By Satyam Panday and Paul Gruenwald
Highlights
The data center boom powering the AI revolution is clearly moving the macro needle, especially in the US. This goes well beyond the physical construction of data centers.
Preliminary data suggest that investments in data centers and related high-tech activities led to US GDP being about 0.5 percentage point larger in the second quarter of 2025 than it would have been if businesses’ spending on data center and power construction, information processing equipment, software, and research and development had grown in line with the 2011–2022 trend. 2022 marked an inflection point for data center investment due to multiple factors, including the public release of ChatGPT and the passage of the CHIPS and Science Act.
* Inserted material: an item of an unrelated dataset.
CDP-diacylglycerol biosynthesis in Methylocella silvestris BL2

Class: Phospholipid metabolism. Proteins placed by automatic annotation (unreviewed entries).

Sub-pathway: CDP-diacylglycerol from sn-glycerol 3-phosphate
Step 3 of 3: phosphatidate cytidylyltransferase (EC 2.7.7.41). Genes: Msil_3834 (B8EMN7)
  a 1,2-diacyl-sn-glycero-3-phosphate + CTP + H(+) = a CDP-1,2-diacyl-sn-glycerol + diphosphate [RHEA:16229]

Looking ahead, the key question is the payoff. Will the surge in data center investment generate productivity gains and fulfill the promise of a multiyear boost in growth?
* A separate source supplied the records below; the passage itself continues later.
Organism: Phytopseudomonas flavescens. Proteins placed by automatic annotation (unreviewed entries).

Sub-pathway: CDP-diacylglycerol from sn-glycerol 3-phosphate
Step 1 of 3: glycerol-3-phosphate 1-O-acyltransferase (EC 2.3.1.15). Genes: plsB (FHR27_005278, A0A7Y9XSH1)
  sn-glycerol 3-phosphate + an acyl-CoA = a 1-acyl-sn-glycero-3-phosphate + CoA [RHEA:15325]
Step 2 of 3: 1-acylglycerol-3-phosphate O-acyltransferase (EC 2.3.1.51). Genes: FHR27_001007 (A0A7Z0BME7)
  a 1-acyl-sn-glycero-3-phosphate + an acyl-CoA = a 1,2-diacyl-sn-glycero-3-phosphate + CoA [RHEA:19709]
Step 3 of 3: phosphatidate cytidylyltransferase (EC 2.7.7.41). Genes: FHR27_000109 (A0A7Y9XK43)
  a 1,2-diacyl-sn-glycero-3-phosphate + CTP + H(+) = a CDP-1,2-diacyl-sn-glycerol + diphosphate [RHEA:16229]

Pathway: CDP-diacylglycerol biosynthesis (phospholipid metabolism) in Phytopseudomonas flavescens.
CDP-diacylglycerol biosynthesis in Flavobacterium agri

Class: Phospholipid metabolism. Proteins placed by automatic annotation (unreviewed entries).

Sub-pathway: CDP-diacylglycerol from sn-glycerol 3-phosphate
Step 3 of 3: phosphatidate cytidylyltransferase (EC 2.7.7.41). Genes: HZF10_02415 (A0A7Y8XZK4)
  a 1,2-diacyl-sn-glycero-3-phosphate + CTP + H(+) = a CDP-1,2-diacyl-sn-glycerol + diphosphate [RHEA:16229]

Any boom in AI-driven growth will likely create a windfall and raise distributional issues. Will labor be augmented or replaced? Tensions are inevitable.
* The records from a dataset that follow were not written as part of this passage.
CDP-diacylglycerol biosynthesis in Brachybacterium faecium DSM 4810

Class: Phospholipid metabolism. Proteins placed by automatic annotation (unreviewed entries).

Sub-pathway: CDP-diacylglycerol from sn-glycerol 3-phosphate
Step 3 of 3: phosphatidate cytidylyltransferase (EC 2.7.7.41). Genes: Bfae_10160 (C7MB91)
  a 1,2-diacyl-sn-glycero-3-phosphate + CTP + H(+) = a CDP-1,2-diacyl-sn-glycerol + diphosphate [RHEA:16229]
CDP-diacylglycerol biosynthesis in Araneus ventricosus

Class: Phospholipid metabolism. Proteins placed by automatic annotation (unreviewed entries).

Sub-pathway: CDP-diacylglycerol from sn-glycerol 3-phosphate
Step 3 of 3: phosphatidate cytidylyltransferase (EC 2.7.7.41). Genes: tamm41 (AVEN_166889_1, A0A4Y2H9M5), CdsA_1 (AVEN_29267_1, A0A4Y2IS67), CdsA_0 (AVEN_207320_1, A0A4Y2TNR0), CdsA_2 (AVEN_146061_1, A0A4Y2U8J8)
  a 1,2-diacyl-sn-glycero-3-phosphate + CTP + H(+) = a CDP-1,2-diacyl-sn-glycerol + diphosphate [RHEA:16229]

Data center construction has exploded in the past few years. This is a global story, with the US in the lead. Data centers are part of a worldwide AI race turbocharged by the launch of technologies such as ChatGPT. This race has multiple dimensions, spanning economics, geopolitics, energy and technology. In a macro context, data center and related high-tech business investment has implications for growth and labor demand, and ultimately productivity.
The data center investment macro story is about more than constructing physical buildings. In this sense, the term “data centers” underrepresents the macro impact of AI infrastructure build-out. However, in this discussion, we will use the term as shorthand for a broader macro narrative.
Mapping the AI boom to investment has three major components in the national accounts data. The first is the construction of data centers themselves — and the related investment in power — covered under non-residential buildings. The second is investment in the physical “high-tech” equipment needed to operate the data centers, including racks, servers, mainframes and cooling systems. The third is intangible investment, including the software needed to run data center equipment. Each component has distinct dynamics, as we will illustrate below.
The main economic operators in the data center build-out are the hyperscalers such as Microsoft, Alphabet and AWS that provide large-scale cloud computing services. The prominence of hyperscalers in the AI and data center race represents an interesting twist in their macro story. Historically, the tech industry has been viewed as human capital-heavy with a light capex footprint. This was in contrast to manufacturing, which was increasingly capex-heavy and light on employment. With the build-out of large data centers and the race for AI dominance, however, the tech firms’ macro footprint is growing to resemble that of manufacturing.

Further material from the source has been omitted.